No obstante, es difícil pensar que la Corte se atreva a enfrentarse públicamente al presidente sin contar con ningún apoyo en el exterior. Lo más probable, pues, es que la mayoría de sus magistrados opte por dilatar el proceso el máximo de tiempo posible.

Aznar y Garzón
Por otro lado, la decisión del gobierno de Aznar de no tramitar la solicitud de Garzón para la extradición de 39 represores detenidos, puede ralentizar todavía más el proceso. Desde su inicio, la causa contra la dictadura militar argentina abierta en la Audiencia Nacional ha influido positivamente en la reactivación de iniciativas judiciales y legislativas contra la impunidad en el propio país austral. Si en 1997 esta causa facilitó el inicio de los “juicios de la verdad” y los procesos por el secuestro y la apropiación ilegal de los niños nacidos en los campos clandestinos de detención que existieron entre 1976 y 1983, ahora la solicitud de extradición permitía argumentar ante los militares y los sectores sociales menos dispuestos a “revivir el pasado” que, puesto que de todos modos los represores iban a ser procesados en España, la mejor solución era derogar las leyes de amnistía para que al menos fuesen juzgados en su propio país.

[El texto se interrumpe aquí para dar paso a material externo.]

One subsystem of KBase model GCF_000521505.1, a genome-scale metabolic model of Advenella mimigardefordensis DPN7: 16 reactions and 32 genes.
The model file names no subsystems; reactions are grouped by the subsystem or pathway that their identifiers have in BiGG, VMH, KEGG or MetaCyc.

reaction | equation | compartment | EC | gene rule | PMID
(R)-Glycerate:NAD+ oxidoreductase | NAD + Glycerate <-> NADH + H+ + Tartronate semialdehyde | cytosol | 1.1.1.60 | MIM_RS17865 and MIM_RS16290 and MIM_RS15730 | -
hydroxypyruvate aldose-ketose-isomerase | Hydroxypyruvate <-> Tartronate semialdehyde | cytosol | 5.3.1.22 | MIM_RS20820 | -
(R)-Glycerate:NADP+ oxidoreductase | NADP + Glycerate <-> NADPH + H+ + Tartronate semialdehyde | cytosol | 1.1.1.60 | MIM_RS17865 and MIM_RS16290 and MIM_RS15730 | -
isocitrate glyoxylate-lyase (succinate-forming) | Isocitrate <-> Succinate + Glyoxalate | cytosol | 4.1.3.1 | MIM_RS08710 | -
aldehyde dehydrogenase (glyoxylate, NAD) | H2O + NAD + Glyoxalate <-> NADH + 2 H+ + Oxalate | cytosol | - | MIM_RS13030 and MIM_RS09310 and MIM_RS05160 and MIM_RS01190 and MIM_RS21005 and MIM_RS07405 and MIM_RS16170 and MIM_RS18830 and MIM_RS10945 and MIM_RS07390 and MIM_RS11020 and MIM_RS10765 and MIM_RS10665 | -
4-hydroxy-2-oxoglutarate glyoxylate-lyase (pyruvate-forming) | 4-Hydroxy-2-oxoglutarate <-> Pyruvate + Glyoxalate | cytosol | 4.1.3.16, 4.1.3.42 | MIM_RS20830 | -
(R)-3-Hydroxybutanoyl-CoA:NADP+ oxidoreductase | NADP + (R)-3-Hydroxybutanoyl-CoA <-> NADPH + H+ + Acetoacetyl-CoA | cytosol | 1.1.1.36 | MIM_RS07170 | -
hydrogen-peroxide:hydrogen-peroxide oxidoreductase | 2 H2O2 -> 2 H2O + O2 | cytosol | 1.11.1.21, 1.11.1.6 | MIM_RS04350 and MIM_RS06750 and MIM_RS02140 | -
tartrate dehydrogenase | NAD + Tartrate <-> NADH + H+ + Oxaloglycolate | cytosol | 1.1.1.93 | MIM_RS01325 and MIM_RS03295 | -
meso-Tartaric acid:NAD+ oxidoreductase | NAD + meso-Tartrate <-> NADH + H+ + Oxaloglycolate | cytosol | 1.1.1.93 | MIM_RS01325 and MIM_RS03295 | -
10-Formyltetrahydrofolate amidohydrolase | H2O + 10-Formyltetrahydrofolate -> Formate + H+ + Tetrahydrofolate | cytosol | 3.5.1.10 | MIM_RS14135 | -
Formate:NAD+ oxidoreductase | NAD + Formate -> NADH + CO2 | cytosol | 1.17.1.9, 1.2.1.2 | MIM_RS15230 or MIM_RS14975 | -
L-Glutamate:ferredoxin oxidoreductase (transaminating) | 2 L-Glutamate + 2 Oxidizedferredoxin <-> 2-Oxoglutarate + L-Glutamine + 2 H+ + 2 Reducedferredoxin | cytosol | 1.4.7.1 | MIM_RS12140 | -
2-Phosphoglycolate phosphohydrolase | H2O + 2-Phosphoglycolate -> Phosphate + Glycolate | cytosol | 3.1.3.18 | MIM_RS05995 and MIM_RS02795 | -
Glycolate:oxygen 2-oxidoreductase | O2 + Glycolate -> H2O2 + Glyoxalate | cytosol | 1.1.3.15 | MIM_RS12190 | -
glycolaldehyde:NAD+ oxidoreductase | H2O + NAD + Glycolaldehyde -> NADH + 2 H+ + Glycolate | cytosol | 1.2.1.21 | - | -

Genes: MIM_RS17865, MIM_RS16290, MIM_RS15730, MIM_RS08710, MIM_RS20820, MIM_RS07170, MIM_RS13030, MIM_RS09310, MIM_RS05160, MIM_RS01190, MIM_RS21005, MIM_RS07405, MIM_RS16170, MIM_RS18830, MIM_RS10945, MIM_RS07390, MIM_RS11020, MIM_RS10765, MIM_RS10665, MIM_RS04350, MIM_RS06750, MIM_RS02140, MIM_RS01325, MIM_RS03295, MIM_RS12190, MIM_RS20830, MIM_RS14135, MIM_RS12140, MIM_RS15230, MIM_RS14975, MIM_RS05995, MIM_RS02795

Subsystem: Glyoxylate and dicarboxylate metabolism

La decisión del gobierno español, fundamentada según el nuevo presidenciable, Mariano Rajoy, en la “firme convicción” de que los militares serán juzgados en Argentina, por tanto, no hace otra cosa que entorpecer esa posibilidad. Así, pese a las maniobras de Garzón, que en esta causa siempre ha mantenido un pulso con el ejecutivo y los fiscales Fungairiño y Cardenal, los represores militares han quedado en libertad.

El país de los mil demonios
Al mismo tiempo, los sectores conservadores argentinos tratan de entorpecer el avance de la lucha contra la impunidad resucitando, de la mano del juez Claudio Bonadío, la teoría de los dos demonios, aquella que sostiene que en los años 70 la sociedad argentina fue víctima de extremistas de uno y otro bando: el ejército y los paramilitares, por un lado, y el “terrorismo” de izquierdas por otro. Dicho planteamiento no sólo exculpa a múltiples sectores sociales con alguna responsabilidad en la represión –como la Iglesia, las asociaciones empresariales, las burocracias sindicales, buena parte de la judicatura, etc.– sino que equipara tanto los motivos como la proporción de la violencia ejercida desde el estado con la violencia de quienes se opusieron al golpe militar. Así, la justicia ha ordenado la detención de los tres máximos ex dirigentes de la guerrilla peronista Montoneros por considerar que la orden de reingreso en el país de una decena de militantes en 1980, que fueron secuestrados y asesinados por el Ejército, constituye un posible delito de complicidad con el régimen. Sin duda, estas personas son responsables de la bochornosa y delirante estrategia militarista que llevó al aniquilamiento de su organización y costó un gran número de vidas humanas, pero ese tremendo error no los iguala a quienes diseñaron y ejecutaron la represión de los años 70.
Así las cosas, los movimientos contra la impunidad, las organizaciones pro Derechos Humanos y algunas fuerzas políticas siguen presionando en Argentina para lograr que se haga justicia. De momento han conseguido que la Corte Federal se haya comprometido a reabrir dos de los expedientes más importantes relacionados con la dictadura y presionan en el parlamento para conseguir la nulidad del indulto dictado por Menem, aunque esta vez no cuentan con el apoyo del justicialismo.